The CIA's young officers worked for "too many people in responsible positions who apparently don't know what they're doing." They watched "a shocking amount of money" going to waste on failed missions overseas. One of Frank Wisner's case officers wrote that the operations he worked on were "largely ineffectual and quite expensive. Some are directed at targets that are hardly logical--let alone legitimate. Thus, to protect jobs and prestige, both here and in the field, Headquarters' mission is to whitewash operational budget and programming justifications with, to say the least, exaggerated statements." They concluded that "the Agency is shot through with mediocrity and less."

These young officers had seen an intelligence service that was lying to itself. They described a CIA in which incompetent people were given great power and capable recruits were stacked like cordwood in the corridors.

Allen Dulles suppressed their report. Nothing changed. Forty-three years later, in 1996, a congressional investigation concluded that the CIA "continues to face a major personnel crisis that it has, thus far, not addressed in any coherent way.... Today the CIA still does not have enough qualified case officers to staff many of its stations around the world."

"SOMEBODY TO DO THE DIRTY WORK"

Eisenhower wanted to shape the CIA into an efficient instrument of presidential power. He tried to impose a command structure on the agency through Walter Bedell Smith. In the days after Eisenhower's election, the general had expected to be named chairman of the Joint Chiefs of Staff. He was devastated by Eisenhower's decision to make him the undersecretary of state. Bedell Smith did not want to be second-in-command to Foster Dulles, a man he regarded as a pompous blowhard. But Ike wanted him--and needed him--to serve as an honest broker between himself and the Dulles brothers.

Bedell Smith vented his anger to Vice President Nixon, his neighbor in Washington. From time to time the general would drop in for a visit, Nixon remembered, and "a couple of drinks would loosen his tongue a bit in an uncharacteristic way.... And I remember one night we were sitting having scotch and soda, and Bedell got very emotional, and he said, 'I want to tell you something about Ike.... I was just Ike's prat boy.... Ike has to have somebody to do the dirty work that he doesn't want to do so that he can look like the good guy.'"

Bedell Smith did that work as Ike's overseer of covert action. He served as the crucial link between the White House and the CIA's secret operations. As the driving force of the newly created Operations Coordinating Board, he carried out the secret directives from the president and the National Security Council, and he oversaw the CIA's execution of those orders. His handpicked ambassadors played central roles in carrying out these missions.

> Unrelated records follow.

IMP biosynthesis via de novo pathway in Hyphomonas johnsonii MHS-2

Class: Purine metabolism. Proteins placed by automatic annotation (unreviewed entries).

Sub-pathway: IMP from 5-formamido-1-(5-phospho-D-ribosyl)imidazole-4-carboxamide
Step 1 of 1: IMP cyclohydrolase (EC 3.5.4.10); phosphoribosylaminoimidazolecarboxamide formyltransferase (EC 2.1.2.3). Genes: purH (HJO_11272, A0A059FM08)
  IMP + H2O = 5-formamido-1-(5-phospho-D-ribosyl)imidazole-4-carboxamide [RHEA:18445]
  (6R)-10-formyltetrahydrofolate + 5-amino-1-(5-phospho-beta-D-ribosyl)imidazole-4-carboxamide = 5-formamido-1-(5-phospho-D-ribosyl)imidazole-4-carboxamide + (6S)-5,6,7,8-tetrahydrofolate [RHEA:22192]

Sub-pathway: N(1)-(5-phospho-D-ribosyl)glycinamide from 5-phospho-alpha-D-ribose 1-diphosphate
Step 1 of 2: amidophosphoribosyltransferase (EC 2.4.2.14). Genes: purF (HJO_00020, A0A059FSR3)
  5-phospho-beta-D-ribosylamine + L-glutamate + diphosphate = 5-phospho-alpha-D-ribose 1-diphosphate + L-glutamine + H2O [RHEA:14905]
Step 2 of 2: phosphoribosylamine--glycine ligase (EC 6.3.4.13). Genes: purD (HJO_02195, A0A059FUN5)
  5-phospho-beta-D-ribosylamine + glycine + ATP = N(1)-(5-phospho-beta-D-ribosyl)glycinamide + ADP + phosphate + H(+) [RHEA:17453]

Sub-pathway: N(2)-formyl-N(1)-(5-phospho-D-ribosyl)glycinamide from N(1)-(5-phospho-D-ribosyl)glycinamide (10-formyl THF route)
Step 1 of 1: phosphoribosylglycinamide formyltransferase 1 (EC 2.1.2.2). Genes: purN (HJO_01700, A0A059FTS9)
  N(1)-(5-phospho-beta-D-ribosyl)glycinamide + (6R)-10-formyltetrahydrofolate = N(2)-formyl-N(1)-(5-phospho-beta-D-ribosyl)glycinamide + (6S)-5,6,7,8-tetrahydrofolate + H(+) [RHEA:15053]

Sub-pathway: 5-amino-1-(5-phospho-D-ribosyl)imidazole from N(2)-formyl-N(1)-(5-phospho-D-ribosyl)glycinamide
Step 1 of 2: phosphoribosylformylglycinamidine synthase (EC 6.3.5.3). Genes: purS (HJO_04110, A0A059FV39), purL (HJO_04320, A0A059FVF9)
  N(2)-formyl-N(1)-(5-phospho-beta-D-ribosyl)glycinamide + L-glutamine + ATP + H2O = 2-formamido-N(1)-(5-O-phospho-beta-D-ribosyl)acetamidine + L-glutamate + ADP + phosphate + H(+) [RHEA:17129]
Step 1 of 2: phosphoribosylformylglycinamidine synthase (EC 6.3.5.3); glutaminase (EC 3.5.1.2). Genes: purQ (HJO_04340, A0A059FVR8)
  N(2)-formyl-N(1)-(5-phospho-beta-D-ribosyl)glycinamide + L-glutamine + ATP + H2O = 2-formamido-N(1)-(5-O-phospho-beta-D-ribosyl)acetamidine + L-glutamate + ADP + phosphate + H(+) [RHEA:17129]
  L-glutamine + H2O = L-glutamate + NH4(+) [RHEA:15889]
Step 2 of 2: phosphoribosylformylglycinamidine cyclo-ligase (EC 6.3.3.1). Genes: purM (HJO_01705, A0A059FTQ2)
  2-formamido-N(1)-(5-O-phospho-beta-D-ribosyl)acetamidine + ATP = 5-amino-1-(5-phospho-beta-D-ribosyl)imidazole + ADP + phosphate + H(+) [RHEA:23032]

Sub-pathway: 5-amino-1-(5-phospho-D-ribosyl)imidazole-4-carboxylate from 5-amino-1-(5-phospho-D-ribosyl)imidazole (N5-CAIR route)
Step 1 of 2: 5-(carboxyamino)imidazole ribonucleotide synthase (EC 6.3.4.18). Genes: purK (HJO_12127, A0A059FMG5)
  5-amino-1-(5-phospho-beta-D-ribosyl)imidazole + hydrogencarbonate + ATP = 5-carboxyamino-1-(5-phospho-D-ribosyl)imidazole + ADP + phosphate + 2 H(+) [RHEA:19317]
Step 2 of 2: 5-(carboxyamino)imidazole ribonucleotide mutase (EC 5.4.99.18). Genes: purE (HJO_12132, A0A059FMV5)
  5-carboxyamino-1-(5-phospho-D-ribosyl)imidazole + H(+) = 5-amino-1-(5-phospho-D-ribosyl)imidazole-4-carboxylate [RHEA:13193]

Sub-pathway: 5-amino-1-(5-phospho-D-ribosyl)imidazole-4-carboxamide from 5-amino-1-(5-phospho-D-ribosyl)imidazole-4-carboxylate
Step 1 of 2: phosphoribosylaminoimidazolesuccinocarboxamide synthase (EC 6.3.2.6). Genes: purC (HJO_04115, A0A059FVN5)
  5-amino-1-(5-phospho-D-ribosyl)imidazole-4-carboxylate + L-aspartate + ATP = (2S)-2-[5-amino-1-(5-phospho-beta-D-ribosyl)imidazole-4-carboxamido]succinate + ADP + phosphate + 2 H(+) [RHEA:22628]
Step 2 of 2: adenylosuccinate lyase (EC 4.3.2.2). Genes: HJO_03035 (A0A059FUC9)
  N(6)-(1,2-dicarboxyethyl)-AMP = fumarate + AMP [RHEA:16853]
  (2S)-2-[5-amino-1-(5-phospho-beta-D-ribosyl)imidazole-4-carboxamido]succinate = 5-amino-1-(5-phospho-beta-D-ribosyl)imidazole-4-carboxamide + fumarate [RHEA:23920]
IMP biosynthesis via de novo pathway in Brucella abortus 2308

Class: Purine metabolism. Proteins placed by automatic annotation (unreviewed entries).

Sub-pathway: N(1)-(5-phospho-D-ribosyl)glycinamide from 5-phospho-alpha-D-ribose 1-diphosphate
Step 1 of 2: amidophosphoribosyltransferase (EC 2.4.2.14). Genes: purF (BAB1_0472, Q2YMH7)
  5-phospho-beta-D-ribosylamine + L-glutamate + diphosphate = 5-phospho-alpha-D-ribose 1-diphosphate + L-glutamine + H2O [RHEA:14905]
Step 2 of 2: phosphoribosylamine--glycine ligase (EC 6.3.4.13). Genes: purD (BAB1_0442, Q2YMD3)
  5-phospho-beta-D-ribosylamine + glycine + ATP = N(1)-(5-phospho-beta-D-ribosyl)glycinamide + ADP + phosphate + H(+) [RHEA:17453]

Sub-pathway: N(2)-formyl-N(1)-(5-phospho-D-ribosyl)glycinamide from N(1)-(5-phospho-D-ribosyl)glycinamide (10-formyl THF route)
Step 1 of 1: phosphoribosylglycinamide formyltransferase 1 (EC 2.1.2.2). Genes: purN (BAB1_0730, Q2YN60)
  N(1)-(5-phospho-beta-D-ribosyl)glycinamide + (6R)-10-formyltetrahydrofolate = N(2)-formyl-N(1)-(5-phospho-beta-D-ribosyl)glycinamide + (6S)-5,6,7,8-tetrahydrofolate + H(+) [RHEA:15053]

Sub-pathway: 5-amino-1-(5-phospho-D-ribosyl)imidazole from N(2)-formyl-N(1)-(5-phospho-D-ribosyl)glycinamide
Step 1 of 2: phosphoribosylformylglycinamidine synthase (EC 6.3.5.3). Genes: purS (BAB1_0861, Q2YNG2)
  N(2)-formyl-N(1)-(5-phospho-beta-D-ribosyl)glycinamide + L-glutamine + ATP + H2O = 2-formamido-N(1)-(5-O-phospho-beta-D-ribosyl)acetamidine + L-glutamate + ADP + phosphate + H(+) [RHEA:17129]

Sub-pathway: 5-amino-1-(5-phospho-D-ribosyl)imidazole-4-carboxylate from 5-amino-1-(5-phospho-D-ribosyl)imidazole (N5-CAIR route)
Step 1 of 2: 5-(carboxyamino)imidazole ribonucleotide synthase (EC 6.3.4.18). Genes: purK (BAB1_1758, Q2YRY8)
  5-amino-1-(5-phospho-beta-D-ribosyl)imidazole + hydrogencarbonate + ATP = 5-carboxyamino-1-(5-phospho-D-ribosyl)imidazole + ADP + phosphate + 2 H(+) [RHEA:19317]
Step 2 of 2: 5-(carboxyamino)imidazole ribonucleotide mutase (EC 5.4.99.18). Genes: purE (BAB1_1757, Q2YRY9)
  5-carboxyamino-1-(5-phospho-D-ribosyl)imidazole + H(+) = 5-amino-1-(5-phospho-D-ribosyl)imidazole-4-carboxylate [RHEA:13193]

Sub-pathway: 5-amino-1-(5-phospho-D-ribosyl)imidazole-4-carboxamide from 5-amino-1-(5-phospho-D-ribosyl)imidazole-4-carboxylate
Step 2 of 2: adenylosuccinate lyase (EC 4.3.2.2). Genes: purB (BAB1_0868, Q2YNI9)
  N(6)-(1,2-dicarboxyethyl)-AMP = fumarate + AMP [RHEA:16853]
  (2S)-2-[5-amino-1-(5-phospho-beta-D-ribosyl)imidazole-4-carboxamido]succinate = 5-amino-1-(5-phospho-beta-D-ribosyl)imidazole-4-carboxamide + fumarate [RHEA:23920]

Sub-pathway: formate from 10-formyl-5,6,7,8-tetrahydrofolate
Step 1 of 1: formyltetrahydrofolate deformylase (EC 3.5.1.10). Genes: purU (BAB2_0326, Q2YJ10)
  (6R)-10-formyltetrahydrofolate + H2O = (6S)-5,6,7,8-tetrahydrofolate + formate + H(+) [RHEA:19833]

During the nineteen months that Bedell Smith served as the president's proconsul for covert action, the agency carried out the only two victorious coups in its history. The declassified records of those coups show that they succeeded by bribery and coercion and brute force, not secrecy and stealth and cunning. But they created the legend that the CIA was a silver bullet in the arsenal of democracy. They gave the agency the aura that Dulles coveted.